My heart arrives on time. I am holding my dying mother’s hand. I am lifting her hand. Her hand will be swollen with diabetes. Her organs are failing. Hey mum. Ooooh. My mind sighs. My heart! I am whispering in her ear. She is awake, listening, soft calm loving, with my head right inside in her breathspace.
She is so big – my mother, in this world, near the next world, each breath slow, but steady, as it should be. Inhale. She can carry everything. I will whisper, louder, in my minds-breath. To hers. She will listen, even if she doesn’t hear. Can she?
Mum. I will say. Muum? I will say. It grooves so easy, a breath, a noise out of my mouth, mixed up with her breath, and she exhales. My heart gasps sharp and now my mind screams, sharp, so so hurt so so angry.
“I have never thrown my heart at you mum. You have never asked me to.”
Only my mind says. This. Not my mouth. But surely the jerk of my breath and heart, there next to hers, has been registered? Is she letting me in?
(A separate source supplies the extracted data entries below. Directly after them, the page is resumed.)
KM in Severe acute respiratory syndrome coronavirus 2: 0.0787 mM for DABCYL-TSAVLQSGFRKME-EDANS (pH not specified in the publication, temperature not specified in the publication) [Chiou 2022]; 0.11 mM for Dabcyl-KTSAVLQSGFRKME-EDANS (wild-type, pH 7.5, 25°C) [Abe 2022]; 0.216 mM for Dabcyl-KTSAVLQSGFRKME-EDANS (mutant P108S, pH 7.5, 25°C) [Abe 2022]
kcat in Severe acute respiratory syndrome coronavirus 2: 5.38 s-1 for DABCYL-TSAVLQSGFRKME-EDANS (pH not specified in the publication, temperature not specified in the publication) [Chiou 2022]; 0.0012 s-1 for Dabcyl-KTSAVLQSGFRKME-EDANS (mutant P108S, pH 7.5, 25°C) [Abe 2022]; 0.0014 s-1 for Dabcyl-KTSAVLQSGFRKME-EDANS (wild-type, pH 7.5, 25°C) [Abe 2022]
kcat/KM in Severe acute respiratory syndrome coronavirus 2: 68.36 mM-1 s-1 for DABCYL-TSAVLQSGFRKME-EDANS (pH not specified in the publication, temperature not specified in the publication) [Chiou 2022]
Function in Severe acute respiratory syndrome coronavirus 2: drug target (based on the near-identical substrate specificities and high sequence identities (between SARS-CoV-2 and SARS-CoV (86%)), some of the previous progress of specific inhibitors development for the SARS-CoV enzyme can be conferred on its SARS-CoV-2 counterpart: the antivirals ledipasvir or velpatasvir, the drugs Epclusa (velpatasvir/sofosbuvir) and Harvoni (ledipasvir/sofosbuvir) can be effective) [Chen 2020]; the overall amino-acid sequence identity of SARS-CoV-2 and SARS-CoV is very high (86%). The conservation is noticeable at the polyprotein cleavage sites. All 11 3CLpro sites are highly conserved or identical, inferring that their respective proteases have very similar specificities. The 3CLpro sequence of SARS-CoV-2 has only 12 out of 306 residues different from that of SARS-CoV (identity = 96%). Conserved sequence identity is detected among all 11 SARS-CoV-2 genomes SARS-CoV-2 [Chen 2020]; drug target (important targets for design of antiviral drugs against 2019-nCoV) [Dong 2020]; drug target (the use of the deep learning platform Deep Docking in conjunction with a docking program allows rapid estimation of docking scores for 1.3 billion chemical structures into an active site of novel SARS-CoV-2 Mpro. The candidate inhibitors in the top-1000 hit list are chemically diverse, exhibit superior docking scores compared to known protease inhibitors. The structures of the identified compounds are made publicly available should facilitate efforts in rapid development of suitable drug candidates against COVID-19) [Ton 2020]; drug target (due to its essential role in processing the polyproteins that are translated from the viral RNA, the enzyme is an attractive drug target among coronaviruses. The pharmacokinetic characterization of the optimized inhibitor reveals a pronounced lung tropism and suitability for administration by the inhalative route) [Zhang 2020]; physiological function (the enzyme shows an essential role in processing the polyproteins that are translated from the viral RNA) [Zhang 2020]; metabolism (the Vmax of SARS-CoV-2 3CLpro is about 2fold higher than that of SARS-CoV 3CLpro. The proteolytic activity of SARS-CoV-2 3CLpro is slightly more efficient than that of SARS-CoV 3CLpro) [Chiou 2022]; metabolism (in full-length inactive 3CLpro with N- and C-terminal extensions as substrates for monitoring self-cleavage, the rate-limiting C-terminal self-cleavage rate of SARS-CoV-2 3CLpro is 35fold faster than that of SARS-CoV 3CLpro using Trx/GST-tagged C145A 3CLpro substrates) [Kuo 2022]
Variants in Severe acute respiratory syndrome coronavirus 2: C145A (catalytically inactive) [Kuo 2022]; P108S (patients infected with a SARS-Cov-2 sub-lineage (B.1.1.284) carrying the Pro108Ser mutation in 3CLpro tend to have a comparatively milder clinical course than patients infected with the same sub-lineage of virus not carrying the mutation. The Kcat/Km value of the 3CLpro enzyme containing Ser108 is 58% lower than that of Pro108 3CLpro. The reduced activity is associated with structural perturbation surrounding the substrate-binding region of the enzyme) [Abe 2022]
Subunits in Severe acute respiratory syndrome coronavirus 2: x * 37400, SDS-PAGE, recombinant protein [Chiou 2022]
Crystal structure in Severe acute respiratory syndrome coronavirus 2: X-ray structures of the unliganded enzyme (SARS-CoV-2 Mpro) and its complex with an alpha-ketoamide inhibitor is determined at 1.75 A resolution. The three-dimensional structure is highly similar to that of the SARS-CoV Mpro, as expected from the 96% sequence identity and provides a basis for design of improved alpha-ketoamide inhibitors [Zhang 2020]; structure of 3CLpro in complex with compound 2-[4-(chloroacetyl)-2-oxo-1,2,5,6-tetrahydropyridin-3-yl]-N-(3-chlorophenyl)acetamide. The predicted warhead of the compound binds covalently to the catalytic residue C145, and there are interactions of the compound with S1' and S2 subsites at the ligand binding pocket [Xiong 2022]; structure of SARS-CoV-2 Mpro in complex with antimalarial drug tafenoquine. Tafenoquine noncovalently binds to and reshapes the substrate-binding pocket of Mpro by altering the loop region (residues 139-144) near the catalytic Cys145, which could block the catalysis of its peptide substrates [Chen 2022]; structures of SARS-CoV-1 and SARS-CoV-2 3CLpro enzymes in complex with multiple ML300-based inhibitors. The inhibitors utilize a noncovalent mode of action and complex in a noncanonical binding mode [BRENDA reference 765227]
Cloning in Severe acute respiratory syndrome coronavirus 2: expression in Escherichia coli [Bahun 2022]
Application in Severe acute respiratory syndrome coronavirus 2: analysis development of a dual-color probe for the simultaneous detection of Mpro and PLpro by FRET in vitro and in cells. The probe produces fluorescence from both the Cy3 and Cy5 fluorophores that are cleaved by Mpro and PLpro [Cheng 2022]; analysis (FRET-based method to assess the proteolytic activity of SARS-CoV-2 3CLpro using intramolecularly quenched fluorogenic peptide substrates corresponding to the cleavage sequence of SARS-CoV-2 3CLpro) [Chiou 2022]; analysis (quantitative structure-activity relationship model, molecular docking studies and molecular dynamics simulation to identify inhibitors, the model is applied to three large databases and reports top 25 compounds from each database) [De 2022]; analysis (SARS-CoV-2-infected Vero E6 cell viability assay for detection of antiviral activity) [BRENDA reference 765227]; medicine (patients infected with a SARS-Cov-2 sub-lineage (B.1.1.284) carrying the Pro108Ser mutation in 3CLpro tend to have a comparatively milder clinical course than patients infected with the same sub-lineage of virus not carrying the mutation) [Abe 2022]
Names used in Severe acute respiratory syndrome coronavirus 2: 2019-nCoV 3C-like protease [Chen 2020]; 3cLpro [Chen 2020, Zhang 2020, Chiou 2022, BRENDA reference 765227]; SARS-CoV-2 3C-like protease [Chen 2020]; 3CL-pro [Dong 2020]; Mpro [Dong 2020, Ton 2020, Zhang 2020, Chen 2022]; nsp5 [Dong 2020]; SARS-CoV-2 main protease [Ton 2020]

Nobody, nobody, ever in my life has heard this. Never, mum. I did not trust you, mum. And. I. Pulled air hard and balled it down into my navel, and let it out slow and firm, clean and without bumps out of my mouth, loud and clear over a shoulder, into her ear.
"I am a homosexual, mum."
Read the whole piece for his description of what did happen.
His decision to come out is extraordinary in light of the continent's attitude toward homosexuality. "Gay and lesbian people risk a jail-term of up to 10 years if they are convicted of homosexual acts in Kenya," the BBC reports.
Just last week, Nigerian President Goodluck Jonathan signed a bill outlawing same-sex marriage that has garnered praise in the country. The bill carries penalties of up to 14 years in jail for marriage.
While I didn't report on this issue while I was in Nigeria last year, a colleague, Connor Sheets of the International Business Times, did. He found that one's ability to live freely depends on who you are, and where you live:
Life in Nigeria, one of the world’s most anti-gay nations, is a daily struggle for Adeola (not his real name), a closeted, working-class homosexual man living on the outskirts of Abuja, the nation's small, central capital.
Adeola has been called names, insulted and ostracized over assumptions about his sexuality, so he shields his true self in fear that coming out would only attract more intense abuse.
Meanwhile, some young, wealthy gay Nigerians who spend most of their time in the louche, Westernized Victoria Island section of Lagos -- the massive, quickly modernizing megalopolis on Nigeria's southwestern coast -- are able to live a quasi-open life despite the virulent homophobia that rules in much of the rest of the country.
Still, Wainaina's news drew praise from his contemporaries. From Teju Cole, a Nigerian author:
And from Otieno Owinom, a Kenyan journalist: "I can't imagine how free you now feel. How liberating must it be to know that you are now true to yourself!"
Wainaina told the Global Post he was "giddy" while writing the essay and believes he'll be accepted in his home country and across Africa:
"People who live in societies where you are being lied to a lot value truth," he said.
Wainaina is set to become a still-louder voice for gay rights, a struggle that he sees as part of a wider defiance, an effort to break apart "the very, very hardwired restrictions that were imposed in 1885" by colonialists and which "are very alive in every facet of African life."
"I want to be part of a generation of people in Kenya and Africa who change [Africa] to be accountable to itself," he said.